Хэдриус выругался, отшвырнул палец и принялся дико вглядываться в окружающую мглу. Гнев, горе и ужас — всё было поглощено неверием.

«Этого не может быть!»

Ослепительно-белый зигзаг расколол небо, и на миг Хэдриус увидел весь мир: и пустынный горизонт, и далёкие оазисы, и шатры его родичей вокруг, и одинокую фигуру человека, стоящего не более чем в десяти метрах и смотрящего на него…

— Убийца, — шепнул Хэдриус непослушными губами. — Убийца!

Он услышал скрип песка и приближающиеся шаги.

— Я нашёл твоего сына, он заблудился в барханах, — сказал ненавистный голос. — И я решил вернуть его тебе.

Хэдриуса ударило в грудь нечто вроде кочана капусты. Его охватила несвойственная ему паника.

— Т-ты жив, вождь! — выдавил маг. — К-какая радость! Это б-буд-дет такая радость для всех нас!

Новая молния — и Хэдриус увидел его: гигантский силуэт, такой же дикий и стихийный, как гроза и шторм.

— Есть вещи, — проскрежетал из тьмы хриплый голос, — которые, раз расколов, уже не склеишь!

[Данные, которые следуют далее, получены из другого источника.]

# ST8SIA6

Organism: Homo sapiens
Source: Harmonizome dataset LINCS L1000 CMAP CRISPR Knockout Consensus Signatures
Set type: gene perturbation
Association: gene-gene associations by differential expression of gene A following perturbation of gene B
Measurement: gene expression by L1000 assay

ST8 alpha-N-acetyl-neuraminide alpha-2,8-sialyltransferase 6. Sialic acid is a key determinate of oligosaccharide structures involved in cell-cell communication, cell-substrate interaction, adhesion, and protein targeting. ST8SIA6 belongs to a family of sialyltransferases (EC 2.4.99.8) that synthesize sialylglycoconjugates (Takashima et al., 2002 [PubMed 11980897]).[supplied by OMIM, Mar 2008] (NCBI Entrez Gene Database, 338596)

Increased expression (250):
GAPDH CXCL12 TNFSF10 LBH PTK2 ZBED2 ATF3 PTHLH IKBKE CMAHP CDH6 CXCL13 PADI2 CHEK2 WT1 WFDC2 PDZK1IP1 FEZ1 RARRES1 TRIM22 VCAM1 CD48 CYP1B1 TUBB2A FLT3
PCTP CXCL10 CLDN10 RBPMS GCA ANO10 IFITM1 PLAU SORL1 TMOD1 CDH3 MAL ARID4A PUF60 LGALS13 STK17A CTSC SLC4A1 IL32 IDO1 NLRP2 SERPINB9 LGALS3 TASP1 CSTA
DDIT4 DEPTOR EEF1D C1S DUSP22 C3 BAMBI BIRC3 EAF2 GATA6 CETN2 PLAGL1 CAVIN3 PSMB3 SVIL EGR3 IFI27 CORO1A CD200 LMCD1 ADGRE1 ST6GAL1 GALNT3 TLCD3A UCHL1
IL2RG XCL1 PITPNC1 RNF144A ATP5F1C MYO1C DUSP2 RPP40 KRT19 TFEC CAPG RUNX3 PTGER4 DHCR24 CCR7 CDH1 CD3D SLC17A3 RPS17 GMPR2 ANXA2P2 IFITM2 MUC16 MS4A1 CRABP1
SELENBP1 SLC34A2 OPTN ABCC4 RBKS PLAAT4 LY86 BBOX1 DEPP1 HOXD1 SLC22A4 APEX1 IFT52 MRPL19 ARHGAP26 PLAT PLCE1 COMMD8 THBS1 PLGRKT XPO7 TRMT2B SELL UGT2A3 ARMCX1
ARHGAP15 LTA4H HIKESHI LACTB2 PSMB9 EAPP PSME1 ELF3 RNF125 AKT3 GYPC PRKCQ RPS5 LGALS3BP LSP1 PARM1 DNAJB4 SLC15A2 AIM2 JPT1 GMPR CCL5 GMDS IL15 TSPAN7
EIF2D MB ANXA2 STAT1 LAPTM4B SH3GLB1 SALL2 SPART NIBAN1 COX15 SPTSSA ICAM2 GALNT6 STX6 DYNLT3 SCNN1A GPR137B GALNT14 KRCC1 CEACAM7 KRT13 CD74 H2AC6 NQO2 KRT15
PSMD10 PDGFRL PEX12 BIK CRYAB THBS2 MSMO1 ANKRD13C-DT MSLN RAB33A GDI2 FGFBP1 TRIM21 MSRB2 GPN1 GZMK TP53I3 LAT2 MATN2 SPARC OAT SAR1B ABCB1 MUC5B SERPINB1
DYRK4 SELENOW POLG2 MIPEP ERLIN2 TSC22D1 RPL36 SPIB NTAQ1 CD3E FGGY SLC26A3 NKG7 MICU2 GAS1 IDI1 CRELD2 HLA-F-AS1 SLC35A3 SIRT5 VWA5A H2AC25 RBM3 SCEL LMO2
LCN2 RTP4 WWOX HBB FUCA1 IRF4 ERGIC3 HTRA1 HSP90AB1 NPY1R IGFBP4 TCEA1 COX7A2L MS4A12 POPDC3 FZD6 IL1A ATP10D BNC2 RMDN1 COL14A1 DLK1 PHB2 CADM1 CXCL5

Decreased expression (250):
USP7, MAP7, SDC2, GNAS, S100P, LEF1, NEAT1, SLC38A1, PCDH9, PERP, GOLGA8A, KLF5, TXNIP, EFNB2, BRD2, NFATC3, BRD4, COLEC12, TWIST1, ZEB1, PTCH1, ABHD2, EXPH5, NBPF10, CHI3L1,
MAP3K5, ECM1, GJA1, CHST2, ZBTB38, ENC1, KIF5B, BASP1, PILRB, GRK2, TCF4, SLCO4A1, AZGP1, PSD3, PLPP3, PDGFRA, PDPK1, TMSB15A, CTSZ, CXADR, TIMP3, F13A1, DSP, G0S2, TDO2,
MTCL1, USP47, PFKL, TPD52, RC3H2, REEP1, CLEC2B, SRRM2, NAA15, ARHGEF12, SERPINB5, RGCC, LOX, PAX6, MECOM, SCUBE2, ID1, IRS2, ACSL1, LAMB1, INSR, LYPD3, BTBD3, SLIT2, MBD1,
CPM, EDNRA, EMP2, CDA, FERMT2, AGAP1, DUSP1, NADK, MSX1, PHACTR2, SPRY2, TSPAN5, CCL13, ITGAM, BAZ2A, CPS1, RHOBTB3, ANKRD11, RAB14, GLOD4, SLC39A6, NELL2, PKD1P1, ANGPT2, TMEM45A,
CFD, TBC1D9, DYNLL1, PCOLCE, SLC20A1, TMEM259, SCD5, ABCG1, CCR1, HMGCS2, IL13RA2, LUC7L, SH3GLB2, CCNL2, CLC, KMT5B, ATP1B3, NEFH, CALD1, CHPT1, FGFR3, SRSF10, MGAT4B, AHNAK, TENT4A,
ZNF586, SIM2, ZKSCAN1, FPR1, PUM1, TOP2B, RYBP, KANK1, PLA2G2A, SLC35D1, CKAP4, GNA11, CGA, SCGB2A2, ZDHHC11, CEP350, KRAS, SEMA6A, TENT5A, ZIC1, EIF4G1, ACADVL, ZNF91, SCARB2, PRKCSH,
COL6A2, COL6A1, FKBP5, SIDT2, FABP4, AQP3, ASAP2, FAM120A, PSCA, ATP2A3, POLR2D, OPHN1, NCOA3, APOD, PRPF8, DACH1, CUX1, WASL, ZCCHC2, GPM6A, NCOR2, TXLNA, MCM2, CEL, CEACAM6,
RUFY3, NPIPA1, CDV3, EIF6, SLBP, ALDH3A2, FASN, CBX6, MDM2, TSC22D2, F5, KLF3-AS1, SEPHS2, ZC3HAV1, DNMT1, SPINK1, PODXL, CDC42SE1, EIF5A, FOXF1, FOXF2, GOLIM4, RAG1, CCND1, ULK1,
MGLL, UBE2S, TAF15, DDX3X, EHBP1L1, ZNF331, SPIN1, BLNK, TULP4, KIF14, ITGBL1, LOXL2, AEBP1, DDAH1, MAF, PRRC2A, CPE, CAPN15, SNRPF, MRTFB, XIC, MRPS16, SMARCC2, IRS1, CLGN,
PDXDC1, MAGEA3, SRRT, NSMF, CUL3, ITGA6, LRRN3, TGOLN2, AMDHD2, ANXA10, STX1A, GSE1, ABCC1, DOCK9, S100A8, DUSP4, AKAP17A, MMP3, GRIA2, WSB1, CSRP2, SLC26A2, KLF9, RDX, BCAS1

Link: https://ncbi.nlm.nih.gov/gene/338596
# H4C13

Organism: Homo sapiens
Source: CM4AI KOLF21J CRISPRi Gene Perturbation Atlas, Harmonizome

Up-regulated genes (213):
ABCA10 ACER1 AKNAD1 ANGPTL7 ANTXR2 APOA2 APOC2 ARMCX5-GPRASP2 ASPA BCL3 BDKRB1 BHLHA9 BNC1 C8orf74 CAAP1 CABP5 CALML5 CCDC13 CCN6 CCR9 CD180 CD5L CD6 CDC20B CDC26
CENPT CEP295NL CFAP52 CFB CGA CHFR CHRM1 CLDN16 CLYBL COBLL1 COX7B2 CPA2 CPSF4L CTXND2 CXCR2 CXCR5 CXorf65 DBH DCTD DHH DLGAP3 DLK2 DNAAF1 DRICH1 DSG3
EMP1 EN1 ENKUR EPHA5 ERICH3 FAM9C FASTKD1 FBXL22 FGF7 FKBP1C FLI1 FLRT3 FNDC8 FOLR1 GALNT5 GATA1 GDA GEMIN5 GGCX GIMAP4 GOLGA6A GPR12 GPR179 GPX2 GRAPL
GTSF1 GYS2 H4C12 HABP2 HLF HMGCLL1 HMX1 HRCT1 HSPA6 IRX5 ITGA8 ITGAL ITGB3 ITGB7 KCNU1 KCTD4 KLF1 KLK11 LMO3 LOC124903233 LOC124905976 LPAR5 LRRC32 LRRC52 LRTM3
LTF MACROD1 MALT1 MB MFN2 MPL MRPS10 MRPS26 MS4A15 MTCL1 MYF6 NECTIN1 NOL11 NPIPB9 NR0B1 NRN1 NRN1L NYAP2 OAS2 OFD1 OPRD1 OR14A2 OSR1 OXER1 P2RX1
PAPOLB PARP8 PATE2 PCDHB1 PCDHGB1 PCDHGB4 PCSK5 PDYN PERM1 PEX6 PIH1D1 PLEKHS1 PLPP4 PMP2 POLR2C PRAP1 PRDM12 PRR18 PTGS1 PTH RAB41 RANBP3L RASGRP2 RDH16 REG1A
RFPL2 RFPL3 RIIAD1 RIPK3 RNF113B RPL3L RS1 RTTN S100A10 SAA4 SALL3 SBK3 SCAF8 SDR16C5 SELPLG SERINC4 SERPINA10 SERPINE1 SERPINF2 SHOX2 SIGLEC5 SLC10A5 SLC22A9 SLC23A3 SLC25A41
SLC32A1 SLC35F2 SLC6A13 SMIM31 SNAPC3 SPMIP10 SPP2 SPTLC1 ST18 STK38L STMN4 SUPT20HL1 TAOK1 TAS2R13 TBC1D10C TCF25 TCF4 TM4SF19 TMEM176B TMEM266 TMIGD3 TMPRSS15 TMPRSS6 TNFRSF13C TNFRSF9
TRHDE TRMT5 TRPC7 TTLL13 TYROBP UTS2B UVRAG VEPH1 WDR73 XKR3 ZNF225 ZNF491 ZNF586
Proteogenomics-Based Mhc I-Associated Peptides GSE67174 1
Homo sapiens, Enrichr library RNAseq Automatic GEO Signatures Human

Study: GSE67174
Set type: genes differentially expressed between conditions of a GEO RNA-seq study

Up-regulated or higher (250):
GTSF1 PWWP2B FAM110D MSL3 SLC29A2 SMC1A UAP1L1 ZBED3 PCSK9 PPP1R13L SPTA1 ARG2 XXBAC-BCX105D18.9 R3HDM2 MTA1 VEGFA UGT2A3 USP11 ARL4D MYC IKZF2 HK2 RGS3 LY9 NCOR2
MTCL2 ADRB3 BAHCC1 TFAP2A USP9X RAD23A DUSP15 FILIP1 HAND1 SNX27 RHOD PPFIA4 POFUT4 PDK1 CCSAP OTX1 PLA2G2F TNFRSF10A AKAP13 SOWAHA GLUL LGMN MELTF CD247 TUFT1
FOXN3 BEX2 BNIP3 RP11-578O24.2 GATAD2B SHROOM1 SPAG4 IARS1 ODAD3 FASN SCD SLC25A48 SLC25A23 KCNK9 PIM3 H2BC18 SMTNL1 SCAPER PSG2 AK4 TMEM54 BTN3A2 NFATC4 PPM1K ANK2
PCSK1 PDLIM1P4 CNOT12 INHBE CXCR2P1 MTHFD1L NOVA2 YEATS2 KISS1R WNT10A ARTN PHGDH BNIP3L TBX6 JDP2 DUOX1 RAD50 EPB41 TUBB4A PI4KAP1 OPLAH P2RX7 WNT3 INHBC EIF2S3
RAPGEF4 P2RX5 PKD1P1 CCBE1 RIPPLY3 AC008268.2 H2BP2 CREB3L3 DDR2 PARM1 SLC16A3 GCM1 MYO15B SH2B2 CALHM3 CTH PRR7 EIF2AK4 ULBP1 ANKZF1 IGLV2-14 FADS1 KLF15 CBR3 CDT1
UBE2S PYGL SMAD3 FADS2 PFKFB4 MXRA7 ALKBH5 PPM1N CBS CSF1R KRTAP17-1 ADAMTS18 NT5C1A WDR27 DOT1L HOXC4 ACRBP NT5C3AP1 TRIM9 DNHD1 THEM5 ZFX DUSP5 CD244 MAMDC4
PLAC1 KMT2A KDM5C TSC22D1 TFAP2C PSTPIP1 ALDOC FUT7 IQSEC1 LDHD ITPR3 SLC25A37 CBY3 TBR1 IKZF1 AMFR SLAMF6 AEBP1 SLC22A9 HTATSF1P2 OTOF EIF4EBP1 LPAR6 SLFN11 MEGF6
NMNAT3 PAWR CRB3 ERO1A BCAS1 APLN BPTF TAGAP MAPK13 RBP1 CELF4 CT45A5 UBE2R2 IER2 HPCAL4 AP005901.1 CIT PLEKHB1 NFIX MUC6 RP11-673C5.1 VWDE PUDP P4HA1 IGHV1-69-2
AMIGO2 NME4 STC2 LYZ SREBF1 SPOCK1 ASS1 OGDHL ENTREP2 ATXN2L KDM6A CYB5R2 IGSF1 MSX1 NEFM CD22 SP140 CDH4 HELZ YBX3 CNTN4 PIKFYVE CABIN1 SPNS3 ABHD17C
LYL1 ADM2 CDC25B LBH RP11-495P10.9 VLDLR IRS1 PLA2G4E ADAM23 IGHV4-28 SOX12 PCK2 HOXB3 SLC2A3P1 NPC1L1 C2CD4D LDLR RNF44 FOXL1 NXPH4 EGLN1 ZRSR2 STARD8 SAPCD2 EPHB2

Down-regulated or lower (250):
RASSF8, TMSB4Y, RP11-846F4.6, BRMS1, MAD1L1, PWP1, MDM2, CMBL, LGALS1, RPL4P1, RP11-104D3.2, PDRG1, DUSP10, ACTBP1, GMFG, RAD51C, MAP4K4, RPSAP8, UBL5, RRM2B, MPZL3, IGHV1-18, BZW1, NLGN4Y, UBE2L3,
COX20, IL4I1, MYL6, HLA-DMB, SPMAP2, COMMD9, RPL5P1, SNRPG, DPM1, BLOC1S1, IGHV1-46, TIMCC, ARPC3, ACTBP11, PRKY, RBM3, DYNLL1, CCNG1, BLOC1S2, EEF1A1P28, RP13-1032I1.10, TRIAP1, EEF1A1P42, ZW10, E2F7,
RSU1, MTCO1P2, RHOC, ISLR, CRIP1, PSPC1, MRPL20, AC010970.2, GPX1, RP11-757O6.6, DNAJC5, IL18BP, SPCS2P4, TIMM10, EEF1A1P7, EEF1A1P24, PFDN5, CD1C, CCR6, NUTM2E, SH3BGRL3, RP11-641D5.1, ANXA4, RPL21P119, ZNG1A,
USP32P2, ARPC2, MAN2B1, UBR7, PTPN12, RP11-587D21.1, TIGAR, TDG, RP11-244F12.1, TMSB4XP6, SF3B6, F2R, AC005943.2, EPHB6, ANOS2P, ATP5MG, RPS6KA1, CAPNS1, SCP2, RP11-120B7.1, ACTG1P19, NIP7, COMMD1, UBLCP1, DDI2,
USP9Y, PFDN1, LA16C-3G11.7, SH3BP5, LIPH, GNG13, ZNF831, RP11-324J13.1, ARPC4, PPIAP22, CH17-478G19.2, SYNGR2, PSME3, COXFA4, GAPDHP65, SRI, ARPC5, HNRNPCP2, MPC1, KBTBD11-OT1, COPS9, KIT, ACTG1P21, RPS4Y1, ATP6AP2,
FTH1P12, EEF1GP5, BAIAP2, ROMO1, KANK3, MRPL15, NDUFB3, HSPA8, GAPT, CTSZ, IFT25, AMIGO3, MTCO1P12, C12orf57, ZDHHC21, AC006486.9, RTRAF, DNAJC7, AAGAB, XYLT1, ANOS1, ECHDC1, QPCT, CTD-2132N18.3, TXLNGY,
ACTBP8, BP-21264C1.1, IGLV3-21, TPBG, LIPA, MED10, MOCS1, AC008694.2, CLK1, COX7A2, LSM3, PRKAG1, ARPC1B, C21orf91, HIGD1A, ZFY, DAPP1, CROT, KDM5D, PSMC5, EIF1AY, ACP1, HLA-DRB5, UTY, SUPT4H1,
SRP14, RP11-576C2.1, SYS1-DBNDD2, INPP4A, ACTG1P14, RP11-278L15.6, PSMC2, MTCO3P22, MTMR14, EEF1A1P29, RP11-12M9.4, BTBD10, PPAN-P2RY11, FRG1BP, CDKN1A, CAP1, AMZ1, NETO2, C3orf62, ATP5F1E, COX6C, MAGOH, PTP4A1, RTF2, RP11-983G14.3,
SRA1, NEXMIF, ATXN1, EEF1A1P8, GAPDHP73, RARS1, RP11-25I15.1, SPECC1L-ADORA2A, LPXN, TPM3, FAM13B, PRKACB, CHMP3, PHLDA3, NDUFA12, RPS19BP1, PPIL3, CMTM6, ABCB4, ELOC, RPS27L, HLA-DMA, ATP5MK, APOBR, CORO1A,
TXNDC17, AP2S1, ARL4C, MAPKAP1, SH3BGRL, PHOSPHO1, DOCK10, FABP5P7, GTF3C6, RP11-241F15.1, SLC7A6, UFD1, ANKRD20A9P, SNRNP25, AC107983.4, DDX3Y, ABCA6, RPL19P21, EEF1A1P4, FRG1JP, OST4, ENPEP, RP11-822E23.6, NOL6, RP11-529K1.3
CPC014 A375 6H-s1104-10.0
Homo sapiens, Enrichr library LINCS L1000 Chem Pert

Set type: genes differentially expressed after treatment with a drug or compound
Resource: https://clue.io/

Up-regulated or higher (32):
TMEM267, GNAI3, KRT31, NRP2, H2AC11, AVL9, GFPT1, CCHCR1, CBLL1, CAPRIN1, SMYD3, ABCD3, IGF1R, WASF3, ALDH18A1, ANKRD12, DRD1, CUL9, EHD2, COMT, NRTN, BTF3P11, AGRN, NRSN2, CLN3,
CD81, CYP1A2, RASGRF1, KIRREL1, MEIS3P1, NR0B1, EP300

Down-regulated or lower (99):
DOC2B, COL4A3, BET1, DDX3X, ADAM23, CDKN1B, HDAC6, DCUN1D4, IL4R, BAHCC1, DLGAP4, LINC01565, GPC1, RUVBL1, HLA-DRA, FAM149B1, ENPP1, APMAP, APOBR, BHLHE40, B4GALT7, GYS1, DSC3, C2CD2L, AKT1,
ABCA5, CARMIL1, GTF3C2, ADAM12, CDC40, ATP2B4, NMT1, FAM149A, FBXO11, ALG12, AKR1A1, PTPN1, H2BC8, CLEC7A, CAPN10, C2, MTERF3, DKK3, HGF, ACTG1, FANCI, CRIM1, JPT2, BBIP1, SH3BP5,
DIRAS3, AP1M2, FAM153A, GUF1, EPHA2, CDKN2D, ALX3, CHMP1B, AOX1, CDX1, CNPY2, CA4, ANK2, HFE, NALF1, ARHGAP25, ABCA6, EIF5A, ADAMTS7, H3C8, APPBP2, CDC42EP4, ASIC2, CDK1, PTPN21,
GRM2, HCN2, CCHCR1, CHMP6, AMFR, HSD17B11, DCT, INF2, ACSBG1, PPIL2, BCAT1, GPR65, EIF2B3, SMNDC1, HIC2, ATP2C1, CCR9, CALU, ACAN, BCL2L10, WASHC3, AMACR, ATP2B1, HLA-DMA
Organism: Homo sapiens
Source: Harmonizome dataset LINCS L1000 CMAP Signatures of Differentially Expressed Genes for Small Molecules
Set type: small molecule perturbation
Association: gene-small molecule associations by differential expression of gene following small molecule perturbation
Measurement: gene expression by L1000 assay

Increased expression (99):
- TJP3 (tight junction protein 3)
- BAMBI (BMP and activin membrane bound inhibitor)
- PRKAR2B (protein kinase cAMP-dependent type II regulatory subunit beta)
- BCL6 (BCL6 transcription repressor)
- PYCARD (PYD and CARD domain containing)
- SLPI (secretory leukocyte peptidase inhibitor)
- WIF1 (Wnt inhibitory factor 1)
- DSP (desmoplakin)
- TAGLN (transgelin)
- 1060P11.3
- PLAAT4 (phospholipase A and acyltransferase 4)
- H2BC12 (H2B clustered histone 12)
- TMT1A (thiol methyltransferase 1A)
- MEF2C (myocyte enhancer factor 2C)
- S100A9 (S100 calcium binding protein A9)
- SELENBP1 (selenium binding protein 1)
- MYBPC1 (myosin binding protein C1)
- SLC15A2 (solute carrier family 15 member 2)
- ABHD4 (abhydrolase domain containing 4, N-acyl phospholipase B)
- EFEMP1 (EGF-like fibulin extracellular matrix protein 1)
- PRKCD (protein kinase C delta)
- CSRP2 (cysteine and glycine rich protein 2)
- ADD3 (adducin 3)
- TMEM47 (transmembrane protein 47)
- VTCN1 (V-set domain containing T cell activation inhibitor 1)
- SCPEP1 (serine carboxypeptidase 1)
- PTN (pleiotrophin)
- PSMB10 (proteasome 20S subunit beta 10)
- PLAAT3 (phospholipase A and acyltransferase 3)
- KRT4 (keratin 4)
- S100A8 (S100 calcium binding protein A8)
- KCNJ2 (potassium inwardly rectifying channel subfamily J member 2)
- ARMCX3 (armadillo repeat containing X-linked 3)
- CX3CR1 (C-X3-C motif chemokine receptor 1)
- POSTN (periostin)
- TRIM38 (tripartite motif containing 38)
- SLC6A14 (solute carrier family 6 member 14)
- DBI (diazepam binding inhibitor, acyl-CoA binding protein)
- REEP1 (receptor accessory protein 1)
- PPL (periplakin)
- CYP1B1 (cytochrome P450 family 1 subfamily B member 1)
- GSN (gelsolin)
- TRPS1 (transcriptional repressor GATA binding 1)
- AMDHD2 (amidohydrolase domain containing 2)
- CFB (complement factor B)
- CHN1 (chimerin 1)
- MVP (major vault protein)
- MUC1 (mucin 1, cell surface associated)
- ELF3 (E74 like ETS transcription factor 3)
- PRKCB (protein kinase C beta)
- HMOX1 (heme oxygenase 1)
- VCAN (versican)
- TSC22D3 (TSC22 domain family member 3)
- CD47 (CD47 molecule)
- LIMCH1 (LIM and calponin homology domains 1)
- ALOX5 (arachidonate 5-lipoxygenase)
- PSMB8 (proteasome 20S subunit beta 8)
- PIP5K1B (phosphatidylinositol-4-phosphate 5-kinase type 1 beta)
- COL1A1 (collagen type I alpha 1 chain)
- HPGD (15-hydroxyprostaglandin dehydrogenase)
- SCRG1 (stimulator of chondrogenesis 1)
- COL11A1 (collagen type XI alpha 1 chain)
- CP (ceruloplasmin)
- TPD52L1 (TPD52 like 1)
- GPM6B (glycoprotein M6B)
- FDFT1 (farnesyl-diphosphate farnesyltransferase 1)
- BST2 (bone marrow stromal cell antigen 2)
- H2AC6 (H2A clustered histone 6)
- HMGN3 (high mobility group nucleosomal binding domain 3)
- SULT1A1 (sulfotransferase family 1A member 1)
- CCPG1 (cell cycle progression 1)
- RBM47 (RNA binding motif protein 47)
- YPEL5 (yippee like 5)
- TTC39A (tetratricopeptide repeat domain 39A)
- MSMO1 (methylsterol monooxygenase 1)
- ASPN (asporin)
- COL1A2 (collagen type I alpha 2 chain)
- VGLL4 (vestigial like family member 4)
- NUPR1 (nuclear protein 1, transcriptional regulator)
- PEX11A (peroxisomal biogenesis factor 11 alpha)
- KRT19 (keratin 19)
- ARMCX6 (armadillo repeat containing X-linked 6)
- GABRP (gamma-aminobutyric acid type A receptor subunit pi)
- CLIC4 (CLIC family member 4)
- COL3A1 (collagen type III alpha 1 chain)
- KRT15 (keratin 15)
- EPHX1 (epoxide hydrolase 1)
- ETNK1 (ethanolamine kinase 1)
- MSRB1 (methionine sulfoxide reductase B1)
- MB (myoglobin)
- TUBA1A (tubulin alpha 1a)
- S100A7 (S100 calcium binding protein A7)
- PROM1 (prominin 1)
- IGL (immunoglobulin lambda locus)
- BLNK (B cell linker)
- F13A1 (coagulation factor XIII A chain)
- HLA-F (major histocompatibility complex, class I, F)
- SC5D (sterol-C5-desaturase)
- FGG (fibrinogen gamma chain)

Decreased expression (66):
CAVIN1, AXL, DUSP4, CCND2, G0S2, PHLDA1, PA2G4, MAP7, PTPRN2, FJX1, QPCT, DLX2, LIF, GALNT14, MAFF, CST7, AKAP12, ADAMDEC1, EIF5A, NT5E, CYP27B1, TGFA, CAV1, CCND1, SERPINB2,
STC1, HBEGF, SERPINE2, TRBC1, TM4SF1, BZW2, PHLDA2, SLCO4A1, PCNA, PRNP, PFKP, FYN, EGR1, GPX3, SNRPB, NAV3, TNFRSF21, SORD, DNMBP, IER3, AGR2, ITGB5, FOSL1, KRT18, MMP9,
SLC26A2, MCM10, IFRD2, RFTN1, AREG, LPL, CTNNAL1, NOP56, TSPAN4, PLA2G7, STK32B, SOX9, F3, TYMS, DTL, SPRY2

Gene list: BRD-K57080016_selumetinib_BT20_24_h_1.11_um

Хэдриус взвыл и применил чары огня, освещая и сжигая всё вокруг. Даже песок, казалось, начал обращаться в стекло. Но силуэт даже не шелохнулся. Слеза защищала его.

Через миг стальные руки обхватили его. На лице Хэдриуса будто бы что-то взорвалось. Рунный меч, который он так и не использовал, выпал из обмякших пальцев. Чужая рука обвила его горло, и Хэдриус тщетно колотил и царапал каменное предплечье. Он почувствовал, как пальцы его ног взрыли сухой песок, забулькал и ощутил, как нечто острое описало дугу на уровне пупка. По ногам потекло жаркое и влажное, и волшебник ощутил странное, непривычное чувство, будто тело его опустошили и сделали полым. Он поскользнулся и плюхнулся в пыль, судорожно подбирая вывалившиеся кишки.

«Я умер», — мелькнула почти спокойная мысль.

Даника беззвучно закричала.

Короткая вспышка белого света — и Хэдриус увидел, склонившегося над ним человека, увидел безумные глаза и волчью ухмылку. А потом навалилась тьма.

— Кто я? — спросила тьма.

— К-к-коннак, — выдавил он. — Вождь Серых Ворóн…

Пощёчина, прилетевшая ему, была не сильной, но болезненной. Такую отвешивают рабам, плохо сделавшим свою работу.

— Нет. Я — твой конец. Я перережу всё твое семя у тебя на глазах, а потом точно также поступлю со старейшинами. Я разрублю твою тушу и скормлю её псам. А кости твои истолку в пыль и пущу эту пыль по ветру. Я стану убивать всех, кто осмелится произнести твоё имя или имя твоих отцов, пока слово «Хэдриус» не сделается таким же бессмысленным, как младенческий лепет. Я сотру тебя с лица земли, истреблю всякий твой след! Путь твоей жизни достиг меня, и дальше он не пойдёт. Я — твой конец, твоя гибель и забвение!